**Requirement:**
Nothing in the records should change; write them all out exactly.

Extracted data entries:
Bone Marrow Slamf9 Pdcs GSE131633 1
Mus musculus, Enrichr library RNAseq Automatic GEO Signatures Mouse

Study: GSE131633
Set type: genes differentially expressed between conditions of a GEO RNA-seq study

Up-regulated or higher (250):
Abcg3, Abhd15, Abhd17b, Acap1, Adcy7, Adk, Adrb2, Ak8, Angptl7, Ano8, Aox2, Apoe, Apoo-ps, Arhgap25, Arhgap4, Arhgap5, Arhgef10l, Arid3b, Asah1, Atp2a3, Atpsckmt, Bank1, BC005537, Bcl2, Bmp2k,
Bsn, Btbd3, Btla, C8a, Cacna1e, Cat, Ccdc88b, Ccnd1, Ccr2, Ccr5, Cd19, Cd209a, Cd209c, Cd209d, Cd244a, Cd276, Cd28, Cd79a, Cdc14a, Cdh1, Cebpd, Cep192, Cfp, Clec4g, Clk1,
Clk4, Cln8, Col15a1, Col23a1, Crem, Csgalnact2, Ctnnd2, Cyfip1, Cyp4f16, Cyp4f18, Cytip, Dclre1c, Ddit4, Degs2, Dgkz, Hrh2, Dip2c, Dipk1a, Dmwd, Dnajb1, Dnajb14, Dntt, Drc8, Dusp7, Dynll1,
Dynlt1c, E2f2, Erbb3, Erc1, Ermap, Etv5, Evi5, Evl, Fam171a2, Fam193b, Fam234b, Fbxl13, Fcmr, Fkbp4, Fos, Foxm1, Fth1, Fyb2, Galnt12, Gapt, Gem, Gm10382, Gm11223, Gm12928, Gm20605,
Gm20708, Gm20716, GM20721, Gm9821, Gpr174, Gria3, Grm8, Gse1, H1f2, H2ac25, H2bc21, Hba-a1, Hbb-bs, Hbb-bt, Hip1, Hnrnph1, Hrh1, Hs3st3b1, Hsp90aa1, Hspa1a, Hspa1b, Hspa8, Hsph1, Igsf9, Inpp4a,
Ints6l, Ipo9, Irf4, Itpk1, Itprid2, Itsn1, Ivns1abp, Jakmip1, Kank2, Klrd1, Kynu, L3mbtl3, Ldhb, Lifr, Lmo4, Lrp8, Lyrm7, Man1c1, Map2k6, Marchf1, Mbnl1, Mef2a, Megf9, Mgat4a, Mn1,
Ms4a4c, Msh5, Myh14, Myo1f, Nabp1, Naip5, Nme3, Notch1, Notch3, Nrp1, Nrxn2, Nufip2, Padi2, Pde7a, Pdzd4, Per1, Phlpp2, Plekhg5, Pnck, Pnpla6, Pold1, Ppm1e, Prkar2b, Pkd1, Tep1,
Ptprs, Rab33b, Ralgps1, Ramp1, Raph1, Rasal3, Rasgrp2, Rgl1, Rgs2, Rhno1, Rhou, Ripor2, Zfp36, Rnf167, Robo3, Rps6ka5, Safb2, Samd9l, Sat1, Sema4c, Septin11, Serinc5, Setbp1, Sfpq, Sh2d1b1,
Six5, Skap2, Slc22a12, Slc22a23, Slc2a4rg-ps, Slc37a2, Slc43a2, Slc49a4, Slc4a1, Slpi, Smad3, Snx9, Sp140l1, Spns1, Srp54a, Srpk2, Srpk3, Stambpl1, Stk10, Svil, Tanc1, Tbl3, Tbxa2r, Tdrkh, Tenm4,
Tent5a, Tgfb1i1, Tgfbr1, Tgtp1, Tha1, Timp2, Tle2, Tm6sf1, Tmem268, Tnrc6c, Tob1, Top1mt, Tpst2, Trappc5, Trim11, Trim36, Trim45, Tsc22d3, Ttc3, Tubgcp5, Ubn2, Uros, Wdr97, Whrn, Zxdb

Down-regulated or lower (250):
Il21r, Chst15, Ly6a, Tcstv6b, Psd, Gpat3, Tigit, Tap1, Lrrn4, Ezr, Jarid2, Niban3, Cited2, Chst11, H2-DMb1, H2-Q4, Dnase1l3, Klk1, Strip2, Trim7, Max, Mbtd1, Ciita, Cd40, Ybx3,
Stau2, Sardh, Ifi30, Fam53b, Anxa2, Ebi3, Iglc3, Cdkn1a, Cyb5r3, Tapbpl, Kcnip3, Cd4, Mrgpre, Pgpep1, Nacc2, H2-Eb1, Fam217b, B2m, Stat5a, Ankrd33b, Zmiz2, Traf3, Sbf2, Dyrk2, Cnot2,
Mob3a, Zbtb5, Hck, Sema6d, H2-Ob, Bach1, Nbl1, P2ry10, Baz1a, Ugcg, Nectin4, Tlr12, Sesn3, Nfkb2, Kit, Gramd2b, Adcy3, Casp4, Camk2a, Cyba, Slc2a6, Grina, Pakap, Txndc5, Ube2l6,
Ctsw, Treml6, Iqsec1, Icam1, Fscn1, Cd96, Tmem176a, Adgrg5, Cd33, Cep164, Src, Tspan2, Stac2, Il2rg, Card6, Nfkbib, Plbd2, Mknk2, Nrros, Vipr2, Cdh22, Kdr, H2aj, Plxnd1, Rtn4rl1,
Slamf9, Edem2, Oasl1, Itgb3, Procr, Cyp7b1, Ap3d1, Mreg, Fut8, Cd8b1, Tox2, Zfp516, Swap70, St8sia6, Atp6v1c1, Hsd11b1, Socs1, Ptafr, Il12rb2, Tnip1, Rab10, Ugt1a7c, Fam110a, Gpm6b, Cpne2,
Dok2, Dusp9, Pgam2, Ldlrap1, Grhpr, Shisa5, Bcl3, Tank, Cd44, Tgtp2, Igsf8, Cd38, Etv6, Slc52a3, H2-Aa, Anxa4, Cd74, H2-T22, H2-K1, Ggta1, Ehd3, Gab2, Rom1, Creb3, Grap,
Elp5, Armcx6, Hip1r, Traf1, Tapt1, Btg1, Lzts2, Pltp, Trib1, Cd52, Ltb, Ptprf, Btg3, Sbk1, Scrn1, Tor3a, Cttnbp2nl, Cxcl10, Cdhr1, Themis2, Mtmr14, H2-Q7, H2-Ab1, Cpne3, Adamtsl2,
Enpp4, Sowahc, Nr2f6, Lag3, Tcstv6a, Sack1f, Tmem150a, Atp13a3, Ddx54, Adipor2, Il10ra, Tmem176b, Apobec1, N4bp2l1, 9930111J21Rik2, Ppif, Myzap, Igkc, Ptpn22, Cnot12, 4930523C07Rik, Rcsd1, Zc3h12c, Nfkbie, Iglc2,
Myo6, Prr5l, Abcc6, H2-Oa, Tram2, Rasgrp3, Ptms, Fcrla, Nek1, Birc3, Itpr3, Grk3, Myo1h, Slc43a3, Cd82, Map3k8, H2-Q6, Herpud1, H2-D1, Tfrc, Serpina3g, Stat3, Slc8b1, Cd300c, Gpr157,
Plaur, Ppp1r11, Myo1g, Relb, Serpina3f, Pim1, Clcn2, Zfp599, Zfp950, Castor2, Rgcc, Stx6, Cd8a, Klhl42, Cd59a, H2-DMb2, Serpinc1, Rasal1, Prrg4, Ifi204, Izumo4, Tmem154, Fam89a, Iigp1, Bmp6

**Answer to the exercise:**
Bone Marrow Slamf9 Pdcs GSE131633 1
Mus musculus, Enrichr library RNAseq Automatic GEO Signatures Mouse

Study: GSE131633
Set type: genes differentially expressed between conditions of a GEO RNA-seq study

Up-regulated or higher (250):
Abcg3, Abhd15, Abhd17b, Acap1, Adcy7, Adk, Adrb2, Ak8, Angptl7, Ano8, Aox2, Apoe, Apoo-ps, Arhgap25, Arhgap4, Arhgap5, Arhgef10l, Arid3b, Asah1, Atp2a3, Atpsckmt, Bank1, BC005537, Bcl2, Bmp2k,
Bsn, Btbd3, Btla, C8a, Cacna1e, Cat, Ccdc88b, Ccnd1, Ccr2, Ccr5, Cd19, Cd209a, Cd209c, Cd209d, Cd244a, Cd276, Cd28, Cd79a, Cdc14a, Cdh1, Cebpd, Cep192, Cfp, Clec4g, Clk1,
Clk4, Cln8, Col15a1, Col23a1, Crem, Csgalnact2, Ctnnd2, Cyfip1, Cyp4f16, Cyp4f18, Cytip, Dclre1c, Ddit4, Degs2, Dgkz, Hrh2, Dip2c, Dipk1a, Dmwd, Dnajb1, Dnajb14, Dntt, Drc8, Dusp7, Dynll1,
Dynlt1c, E2f2, Erbb3, Erc1, Ermap, Etv5, Evi5, Evl, Fam171a2, Fam193b, Fam234b, Fbxl13, Fcmr, Fkbp4, Fos, Foxm1, Fth1, Fyb2, Galnt12, Gapt, Gem, Gm10382, Gm11223, Gm12928, Gm20605,
Gm20708, Gm20716, GM20721, Gm9821, Gpr174, Gria3, Grm8, Gse1, H1f2, H2ac25, H2bc21, Hba-a1, Hbb-bs, Hbb-bt, Hip1, Hnrnph1, Hrh1, Hs3st3b1, Hsp90aa1, Hspa1a, Hspa1b, Hspa8, Hsph1, Igsf9, Inpp4a,
Ints6l, Ipo9, Irf4, Itpk1, Itprid2, Itsn1, Ivns1abp, Jakmip1, Kank2, Klrd1, Kynu, L3mbtl3, Ldhb, Lifr, Lmo4, Lrp8, Lyrm7, Man1c1, Map2k6, Marchf1, Mbnl1, Mef2a, Megf9, Mgat4a, Mn1,
Ms4a4c, Msh5, Myh14, Myo1f, Nabp1, Naip5, Nme3, Notch1, Notch3, Nrp1, Nrxn2, Nufip2, Padi2, Pde7a, Pdzd4, Per1, Phlpp2, Plekhg5, Pnck, Pnpla6, Pold1, Ppm1e, Prkar2b, Pkd1, Tep1,
Ptprs, Rab33b, Ralgps1, Ramp1, Raph1, Rasal3, Rasgrp2, Rgl1, Rgs2, Rhno1, Rhou, Ripor2, Zfp36, Rnf167, Robo3, Rps6ka5, Safb2, Samd9l, Sat1, Sema4c, Septin11, Serinc5, Setbp1, Sfpq, Sh2d1b1,
Six5, Skap2, Slc22a12, Slc22a23, Slc2a4rg-ps, Slc37a2, Slc43a2, Slc49a4, Slc4a1, Slpi, Smad3, Snx9, Sp140l1, Spns1, Srp54a, Srpk2, Srpk3, Stambpl1, Stk10, Svil, Tanc1, Tbl3, Tbxa2r, Tdrkh, Tenm4,
Tent5a, Tgfb1i1, Tgfbr1, Tgtp1, Tha1, Timp2, Tle2, Tm6sf1, Tmem268, Tnrc6c, Tob1, Top1mt, Tpst2, Trappc5, Trim11, Trim36, Trim45, Tsc22d3, Ttc3, Tubgcp5, Ubn2, Uros, Wdr97, Whrn, Zxdb

Down-regulated or lower (250):
Il21r, Chst15, Ly6a, Tcstv6b, Psd, Gpat3, Tigit, Tap1, Lrrn4, Ezr, Jarid2, Niban3, Cited2, Chst11, H2-DMb1, H2-Q4, Dnase1l3, Klk1, Strip2, Trim7, Max, Mbtd1, Ciita, Cd40, Ybx3,
Stau2, Sardh, Ifi30, Fam53b, Anxa2, Ebi3, Iglc3, Cdkn1a, Cyb5r3, Tapbpl, Kcnip3, Cd4, Mrgpre, Pgpep1, Nacc2, H2-Eb1, Fam217b, B2m, Stat5a, Ankrd33b, Zmiz2, Traf3, Sbf2, Dyrk2, Cnot2,
Mob3a, Zbtb5, Hck, Sema6d, H2-Ob, Bach1, Nbl1, P2ry10, Baz1a, Ugcg, Nectin4, Tlr12, Sesn3, Nfkb2, Kit, Gramd2b, Adcy3, Casp4, Camk2a, Cyba, Slc2a6, Grina, Pakap, Txndc5, Ube2l6,
Ctsw, Treml6, Iqsec1, Icam1, Fscn1, Cd96, Tmem176a, Adgrg5, Cd33, Cep164, Src, Tspan2, Stac2, Il2rg, Card6, Nfkbib, Plbd2, Mknk2, Nrros, Vipr2, Cdh22, Kdr, H2aj, Plxnd1, Rtn4rl1,
Slamf9, Edem2, Oasl1, Itgb3, Procr, Cyp7b1, Ap3d1, Mreg, Fut8, Cd8b1, Tox2, Zfp516, Swap70, St8sia6, Atp6v1c1, Hsd11b1, Socs1, Ptafr, Il12rb2, Tnip1, Rab10, Ugt1a7c, Fam110a, Gpm6b, Cpne2,
Dok2, Dusp9, Pgam2, Ldlrap1, Grhpr, Shisa5, Bcl3, Tank, Cd44, Tgtp2, Igsf8, Cd38, Etv6, Slc52a3, H2-Aa, Anxa4, Cd74, H2-T22, H2-K1, Ggta1, Ehd3, Gab2, Rom1, Creb3, Grap,
Elp5, Armcx6, Hip1r, Traf1, Tapt1, Btg1, Lzts2, Pltp, Trib1, Cd52, Ltb, Ptprf, Btg3, Sbk1, Scrn1, Tor3a, Cttnbp2nl, Cxcl10, Cdhr1, Themis2, Mtmr14, H2-Q7, H2-Ab1, Cpne3, Adamtsl2,
Enpp4, Sowahc, Nr2f6, Lag3, Tcstv6a, Sack1f, Tmem150a, Atp13a3, Ddx54, Adipor2, Il10ra, Tmem176b, Apobec1, N4bp2l1, 9930111J21Rik2, Ppif, Myzap, Igkc, Ptpn22, Cnot12, 4930523C07Rik, Rcsd1, Zc3h12c, Nfkbie, Iglc2,
Myo6, Prr5l, Abcc6, H2-Oa, Tram2, Rasgrp3, Ptms, Fcrla, Nek1, Birc3, Itpr3, Grk3, Myo1h, Slc43a3, Cd82, Map3k8, H2-Q6, Herpud1, H2-D1, Tfrc, Serpina3g, Stat3, Slc8b1, Cd300c, Gpr157,
Plaur, Ppp1r11, Myo1g, Relb, Serpina3f, Pim1, Clcn2, Zfp599, Zfp950, Castor2, Rgcc, Stx6, Cd8a, Klhl42, Cd59a, H2-DMb2, Serpinc1, Rasal1, Prrg4, Ifi204, Izumo4, Tmem154, Fam89a, Iigp1, Bmp6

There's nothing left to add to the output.